• [TASK REQUIREMENTS]:
Would you please output the lines from the one holding "Genes: EUDG_RS05875" to the end of the entries, exactly and with no others?

(Dataset entries)
Urea cycle in Escherichia coli O104 H4 str 04 8351
Subsystem of AGORA2 Escherichia coli O104 H4 str 04 8351, a genome-scale metabolic model of Escherichia coli O104 H4 str 04 8351, version 2.01. It holds 10 reactions and 21 genes.

1. N-acetylglutamate synthase (ACGS), EC 2.3.1.1
   Acetyl-CoA + L-glutamate → N-acetyl-L-glutamate(2-) + CoA + H+  (cytosol)
   Genes: 1048265.3.2194_1.peg

2. Acetylornithine deacetylase, reversible (ACODAr), EC 3.5.1.14, 3.5.1.16
   N(2)-acetyl-L-ornithine + H2O ⇌ Acetate + Ornithine  (cytosol)
   Genes: 1048265.3.2022_14.peg or 1048265.3.2823_8.peg or 1048265.3.485_14.peg or 1048265.3.950_10.peg

3. Glycine Amidinotransferase, Cytosolic (GLYAMDTRc), EC 2.1.4.1
   L-arginine + Glycine ⇌ guanidinoacetic acid + Ornithine  (cytosol)
   Genes: EUDG_RS16545 or EUDG_RS02310 or WP_000130189.1 or EUDG_RS06390 or EUDG_RS08825

4. ornithine carbamoyltransferase (OCBT), EC 2.1.3.3
   Carbamoyl phosphate + Ornithine ⇌ L-citrulline + H+ + phosphate  (cytosol)
   Genes: 1048265.3.3829_21.peg

5. Ornithine Decarboxylase (ORNDC), EC 4.1.1.17
   H+ + Ornithine → CO2 + Putrescine  (cytosol)
   Genes: (EUDG_RS14110 or EUDG_RS03235 or WP_001297242.1 or WP_000839766.1) or (WP_001120746.1 or EUDG_RS14780)

6. Spermidine Synthase (SPMS), EC 2.5.1.16
   S-Adenosylmethioninamine + Putrescine → 5-Methylthioadenosine + H+ + Spermidine  (cytosol)
   Genes: EUDG_RS05875

7. N-acetyl-g-glutamyl-phosphate reductase (AGPR), EC 1.2.1.38
   2-acetamido-5-oxopentanoate + NADP+ + phosphate ⇌ N-acetyl-L-gamma-glutamyl phosphate(3-) + H+ + NADPH  (cytosol)
   Genes: 1048265.3.3489.peg

8. Arginase (ARGN), EC 3.5.3.1
   L-arginine + H2O → Ornithine + Urea  (cytosol)
   Genes: WP_072031902.1

9. L-Glutamate 5-Semialdehyde Dehydratase (Spontaneous) (G5SADs)
   L-Glutamate 5-semialdehyde → 1-Pyrroline-5-carboxylate + H2O + H+  (cytosol)

10. L-Glutamine:Pyruvate Aminotransferase (r0156), EC 2.6.1.15
   L-glutamine + Pyruvate → 2-oxoglutaramate + L-alanine  (cytosol)
   Genes: WP_000069260.1

Genes: 1048265.3.2194_1.peg, 1048265.3.2022_14.peg, 1048265.3.2823_8.peg, 1048265.3.485_14.peg, 1048265.3.950_10.peg, 1048265.3.3489.peg, WP_072031902.1, EUDG_RS16545, EUDG_RS02310, WP_000130189.1, EUDG_RS06390, EUDG_RS08825, 1048265.3.3829_21.peg, EUDG_RS14110, EUDG_RS03235, WP_001297242.1, WP_000839766.1, WP_001120746.1, EUDG_RS14780, EUDG_RS05875, WP_000069260.1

• [RESULT]:
   Genes: EUDG_RS05875

7. N-acetyl-g-glutamyl-phosphate reductase (AGPR), EC 1.2.1.38
   2-acetamido-5-oxopentanoate + NADP+ + phosphate ⇌ N-acetyl-L-gamma-glutamyl phosphate(3-) + H+ + NADPH  (cytosol)
   Genes: 1048265.3.3489.peg

8. Arginase (ARGN), EC 3.5.3.1
   L-arginine + H2O → Ornithine + Urea  (cytosol)
   Genes: WP_072031902.1

9. L-Glutamate 5-Semialdehyde Dehydratase (Spontaneous) (G5SADs)
   L-Glutamate 5-semialdehyde → 1-Pyrroline-5-carboxylate + H2O + H+  (cytosol)

10. L-Glutamine:Pyruvate Aminotransferase (r0156), EC 2.6.1.15
   L-glutamine + Pyruvate → 2-oxoglutaramate + L-alanine  (cytosol)
   Genes: WP_000069260.1

Genes: 1048265.3.2194_1.peg, 1048265.3.2022_14.peg, 1048265.3.2823_8.peg, 1048265.3.485_14.peg, 1048265.3.950_10.peg, 1048265.3.3489.peg, WP_072031902.1, EUDG_RS16545, EUDG_RS02310, WP_000130189.1, EUDG_RS06390, EUDG_RS08825, 1048265.3.3829_21.peg, EUDG_RS14110, EUDG_RS03235, WP_001297242.1, WP_000839766.1, WP_001120746.1, EUDG_RS14780, EUDG_RS05875, WP_000069260.1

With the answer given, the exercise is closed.